– Minister Ramsaran
MINISTER within the Ministry of Health, Dr. Bheri Ramsaran said, last week, that the improvements at the Dr. C.C. Nicholson Memorial Hospital, on East Coast Demerara, is a proud example of the several achievements in the sector over the past year. In an interview with the Guyana Chronicle, at his Brickdam, Georgetown office, he noted that the hospital is not new.
“The Ministry did not establish it but, when we inherited it, it was in a poor condition, a glorified health centre with minimum staff,” Ramsaran said, observing that it was referred to as a hospital very few people visited or utilised its services, except for maternal and child care services.
According to him: “It was only a hospital in name. Nobody was kept there and there was not a doctor attached for many years.”
He said the People’s Progressive Party/Civic (PPP/C) Administration changed the situation, especially after the 2006 three-day to Cuba, by President Bharat Jagdeo and a small delegation.
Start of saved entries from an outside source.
Set: mrna splicing, via spliceosome
Species: Homo sapiens
Database: Harmonizome dataset GO Biological Process Annotations 2015
Description: The joining together of exons from one or more primary transcripts of messenger RNA (mRNA) and the excision of intron sequences, via a spliceosomal mechanism, so that mRNA consisting only of the joined exons is produced. (Gene Ontology, GO_0000398)
Link: http://amigo.geneontology.org/amigo/term/GO:0000398
Set type: biological process

Genes (186):
GPATCH1 SMC1A PRPF4 POLR2A SRRM2 TFIP11 FRG1 ALYREF SLU7 SRSF9 GTF2F2 SNRNP40 SF3B6 DDX39B UPF3B HNRNPA1 WDR83 PRPF8 PPIL3 CSTF3 EFTUD2 DHX8 ESS2 SF3B2 SNRPA1
USP49 MAGOH SRSF3 PABPC1 SF3B3 POLR2L GEMIN7 SRSF4 UBL5 CLP1 DDX5 PRPF31 POLR2H CD2BP2 HNRNPA0 SNRNP200 AQR POLR2K PRP4K CWC22 LSM6 HNRNPK DNAJC8 DHX35 CRNKL1
SRSF1 HNRNPH2 NCBP2 HNRNPC CELF3 RBM8A CDC40 DHX38 POLR2B U2AF2 CWC15 MBNL1 HNRNPA3 PPIL1 SNRPD2 HNRNPH1 CACTIN LSM3 HNRNPD SF3A1 SNRPB2 SNW1 SF3B4 SART1 PCBP2
DHX32 ZRSR2 HNRNPUL1 POLR2D DQX1 DDX39A PAPOLB PRPF3 DCPS PLRG1 HSPA8 BCAS2 GEMIN6 HNRNPH3 HNRNPM TRA2A CELF4 HNRNPA2B1 MTREX PHF5A SNRPE BUD31 HNRNPA1L2 TRA2B SYF2
SRSF2 SYNCRIP POLR2E POLR2J PPIH PRPF19 BUD13 PQBP1 GEMIN5 CSTF1 DDX41 NOVA1 CSTF2 CPSF1 SF1 DDX23 SRRM1 HNRNPU DHX16 CDK13 PCBP1 SRSF10 RBM5 SNRPD3 SUGP1
NUDT21 LSM2 SRSF7 PAPOLA SRSF5 RALY DBR1 CWC27 HNRNPR SRSF11 PPIE SART3 LSM8 SNRPB RBM22 POLR2F HNRNPL GTF2F1 POLR2C PRPF6 HNRNPF PPWD1 NCBP1 EIF4A3 RNPS1
POLR2G RBM17 PTBP1 PNN CPSF3 POLR2I DHX9 SF3A3 RSRC1 WBP4 ZCCHC8 SF3A2 XAB2 SNRPD1 SF3B1 SF3B5 CCAR1 YBX1 PABPN1 SNRPF SRSF6 PCF11 SNRPA SNRNP70 CPSF2
SNU13 CDC5L CPSF7 TXNL4A CTNNBL1 SNRPC RBMX DHX15 SFPQ SNRPG FUS
Set: Cogan's syndrome
Species: Homo sapiens
Database: Enrichr library Rare Diseases AutoRIF Gene Lists
Set type: genes associated with a disease
Resource: https://amp.pharm.mssm.edu/geneshot/

Genes (99):
ABO, ABR, AIPL1, APTX, AQP5, ARX, ASXL1, ASXL2, ASXL3, ATR, BAD, BCL2L1, BCL6, BCR, BOLL, BRCA1, C3, CAPS, CAPS2, CBS, CC2D2A, CCL11, CCL17, CCL22, CCL5,
CCR3, CCR4, CCR5, CD1A, CD2, CD28, CD34, CD4, CD5, CD52, CD68, CEACAM5, CGA, CIC, CPLANE1, CRP, CTLA4, CXCL12, CXCR4, DNAJC19, EBF3, EFL1, ELL, FAS, FASLG,
FAU, FIP1L1, GFAP, GHR, GHRH, GHRHR, IK, IL10, IL13, IL2, IL5, LAD1, MAL, MIF, MKI67, MPO, NACC1, NLRP3, NODAL, NPHP1, NPHP3, NPHP4, NR2E3, OMG, PARP1,
PCSK9, PDGFRA, PIP, PNKP, POLE, PRKN, PTPRJ, RAD51, RHO, RO60, RP1, RPE65, RPGR, RTEL1, SBDS, SETX, SRC, SYNJ1, TNF, TNN, TRIL, TRIO, XRCC1, ZMPSTE24
# short-rib thoracic dysplasia 10 with or without polydactyly

Organism: Homo sapiens
Source: GenCC gene-disease validity submissions

Genes (1):
- IFT172 (intraflagellar transport 172): moderate (autosomal recessive, Ambry Genetics); strong (autosomal recessive, Labcorp Genetics (formerly Invitae)) PMID:24140113 PMID:25168386; definitive (autosomal recessive, G2P) PMID:24140113 PMID:25168386

Identifier: MONDO:0014284
benign adult familial myoclonic epilepsy
Homo sapiens, GenCC gene-disease validity submissions

Identifier: MONDO:0019448

Genes (8):
- CNTN2 (contactin 2): supportive (autosomal dominant, Orphanet) PMID:23518707
- YEATS2 (YEATS domain containing 2): supportive (autosomal dominant, Orphanet) PMID:31539032
- RAPGEF2 (Rap guanine nucleotide exchange factor 2): supportive (autosomal dominant, Orphanet) PMID:29507423
- TNRC6A (trinucleotide repeat containing adaptor 6A): supportive (autosomal dominant, Orphanet) PMID:29507423 PMID:33040085
- ADRA2B (adrenoceptor alpha 2B): supportive (autosomal dominant, Orphanet) PMID:24114805
- CTNND2 (catenin delta 2): supportive (autosomal dominant, Orphanet) PMID:29127138
- MARCHF6 (membrane associated ring-CH-type finger 6): supportive (autosomal dominant, Orphanet) PMID:31664039
- SAMD12 (sterile alpha motif domain containing 12): supportive (autosomal dominant, Orphanet) PMID:29939203
- dnaaf3: (cilium decreased mobility) WT + MO2-dnaaf3 ZDB-PUB-120306-22
- cdh1: (anterior region morphology) cdh1<rk3/rk3> ZDB-PUB-050523-7
- dtx1: (neuroblast decreased amount) TU + MO1-dtx1 ZDB-PUB-151231-7
- foxh1 (forkhead box H1): (morphology) foxh1<m768/m768> (AB) ZDB-PUB-970210-22
- opa1 (OPA1 mitochondrial dynamin like GTPase): (decreased size) opa1<muz123/+> ZDB-PUB-230822-51

Further genes annotated to more specific terms (72):
- adamts9 (ADAM metallopeptidase with thrombospondin type 1 motif, 9)
- adrb1 (adrenoceptor beta 1)
- adrb2b (adrenoceptor beta 2, surface b)
- ap1s1 (adaptor related protein complex 1 subunit sigma 1)
- arnt2 (aryl hydrocarbon receptor nuclear translocator 2)
- ascl1a (achaete-scute family bHLH transcription factor 1a)
- ascl1b (achaete-scute family bHLH transcription factor 1b)
- atp1a1a.1 (ATPase Na+/K+ transporting subunit alpha 1a, tandem duplicate 1)
- balh
- blo
- brd2a (bromodomain containing 2a)
- ccdc88c (coiled-coil and HOOK domain protein 88C)
- cep131 (centrosomal protein 131)
- cep290 (centrosomal protein 290)
- cep70 (centrosomal protein 70)
- chl1a (cell adhesion molecule L1 like a)
- crb1 (crumbs cell polarity complex component 1)
- daw1 (dynein assembly factor with WD repeats 1)
- dcc (DCC netrin 1 receptor)
- dll4 (delta like canonical Notch ligand 4)
- dnaaf1 (dynein axonemal assembly factor 1)
- dnah10 (dynein axonemal heavy chain 10)
- dre-mir-132-1 (microRNA 132-1)
- dstyk (dual serine/threonine and tyrosine protein kinase)
- dzip1 (DAZ interacting zinc finger protein 1)
- epha4a (eph receptor A4a)
- epha4b (eph receptor A4b)
- espn (espin)
- fal
- fbxo5 (F-box protein 5)
- flw
- foxj1a (forkhead box J1a)
- fzd3a (frizzled class receptor 3a)
- gata2a (GATA binding protein 2a)
- gjd1a (gap junction protein delta 1a)
- gjd2a
- gli1 (GLI family zinc finger 1)
- ift172 (intraflagellar transport 172)
- ift88 (intraflagellar transport 88 homolog)
- ippk (inositol-pentakisphosphate 2-kinase)
- isl1a (ISL LIM homeobox 1a)
- katnb1 (katanin regulatory subunit B1)
- kif3a (kinesin family member 3A)
- kif3b (kinesin family member 3B)
- kif6 (kinesin family member 6)
- kif7 (kinesin family member 7)
- lfng (LFNG O-fucosylpeptide 3-beta-N-acetylglucosaminyltransferase)
- nkx2-9 (NK2 homeobox 9)
- nkx6-1 (NK6 homeobox 1)
- nme5 (NME/NM23 family member 5)
- odad3 (outer dynein arm docking complex subunit 3)
- pals1a (protein associated with LIN7 1, MAGUK p55 family member a)
- pard6gb (par-6 family cell polarity regulator gamma b)
- pkd2l1 (polycystic kidney disease 2-like 1)
- psen2 (presenilin 2)
- racgap1 (Rac GTPase activating protein 1)
- scrib (scribble planar cell polarity protein)
- septin15 (septin 15)
- slc6a9 (solute carrier family 6 member 9)
- sps
- sspo (SCO-spondin)
- tal1 (T-cell acute lymphocytic leukemia 1)
- tal2 (T-cell acute lymphocytic leukemia 2)
- tardbpa (TAR DNA binding protein a)
- tardbpb (TAR DNA binding protein b)
- tjp1b (tight junction protein 1b)
- unm_tg310a
- unm_tm126
- unm_tz227c
- washc5 (WASH complex subunit 5)
- zic6 (zic family member 6)
- zmynd10 (zinc finger, MYND-type containing 10)

Identifier: ZFA:0000075
Synonyms: medulla spinalis
Parent terms: is a anatomical entity; is a cavitated compound organ; part of central nervous system
Child terms with annotated genes: dorsal funiculus (2); ventral funiculus (2); spinal cord interneuron (48); floor plate spinal cord region (8); central canal (55); roof plate spinal cord region (3); spinal nerve root (3)
# spermatogenic failure 72

Organism: Rattus norvegicus
Source: Rat Genome Database disease ontology annotations
Evidence codes: ISO sequence orthology

A spermatogenic failure characterized by multiple morphologic abnormalities of the sperm flagella, resulting in lack of sperm motility, that has material basis in homozygous mutation in the WDR19 gene on chromosome 4p14.

Genes annotated directly (1):
- Wdr19 (WD repeat domain 19): ISO from OMIM; ISO from ClinVar PMID:16199547

Identifier: DOID:0070571
Synonyms: SPGF72
Parent terms: is a autosomal recessive disease; is a spermatogenic failure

Ramsaran said: “Things started to turn around, significantly, at the hospital. One of the achievements after the visit to Cuba was the addition of 20 more family practitioners and one of the institutions identified to benefit was Dr. C.C. Nicholson Hospital.”
The Minister continued: “As a matter of fact, under the expanded cooperation, which started in 2006, two Cuban family practitioners were stationed at the hospital and just prior to that, a midwife/medex had been transferred to the facility.”
MORE IMPROVEMENTS
Ramsaran said, during 2010, there have been more improvements, in the form of infrastructural upgrades, which have consolidated what was done in previous years to reform the hospital, from a glorified run-down health centre to the level of a self-respecting, rural hospital.
He indicated, too, that there are still existing weaknesses at the hospital that need to be strengthened, despite the fact that the situation there is many times better than in the recent past.
Ramsaran announced that two new Guyanese doctors, Dr. David Nelson and Dr. Ameeka Breedy, recent graduates of the Cuban training programme, have been dispatched to the hospital and are occupying the newly renovated doctors’ quarters.
“The doctors now have comfortable living conditions and Dr. Breedy, who heads the hospital also lives there,” he disclosed.
Alluding to the advantages of the permanent placement of the two doctors, Ramsaran said Dr. Nelson, who resides in the hospital compound, as well, is the first ever doctor assigned to Buxton Health Centre, located fifteen minutes travelling distance away.
“He is now attached permanently to the Buxton Health Centre, which means that, for the first time ever, since it was created, it has its own resident doctor, who is also advised to conduct outreach activities in the community,” the Minister said.
Ramsaran mentioned that Dr. C.C. Nicholson Hospital also has a medex attached there and that has been one of the main achievements of the Administration in recent years at that medical institution.
“The continued and sustained provision of midwifery and obstetrics services was done in direct response to the cultural norms of that community and at the specific request of its members,” Ramsaran said.
He said expectant mothers in the area, as part of tradition, like to birth at home or in the community. So the Ministry decided, after a review of the situation, that this needs to be discontinued as it is a practice fraught with danger.
STANDARDS REQUIRED
Added to this, Ramsaran said, some of the health centres are not maintaining the high standards required for deliveries to be done there.
“Previously this was allowed but we have banned that now because of certain substandard practices. We want sterility, comfort of the patients and cleanliness in the centres. Sometimes, this is below the acceptable,” he said.
In that context, Ramsaran emphasised that the birthing activities at the Dr. C.C. Nicholson Hospital has seen a high number of positive outcomes, including no maternal deaths and few still births, over the past two years.
He attributed that to the good training and dedication of the medex/midwife stationed at the institution on a 24-hour basis.
Ramsaran related:”During this period, when we have had a spike in maternal deaths, this is an achievement and we are showing, here, that the Ministry of Health has provided this community and several other villages, on East Coast Demerara, with a functional health facility.
“This is quiet, unannounced, unrecognised achievement of the PPP/C Administration, of which we are proud.”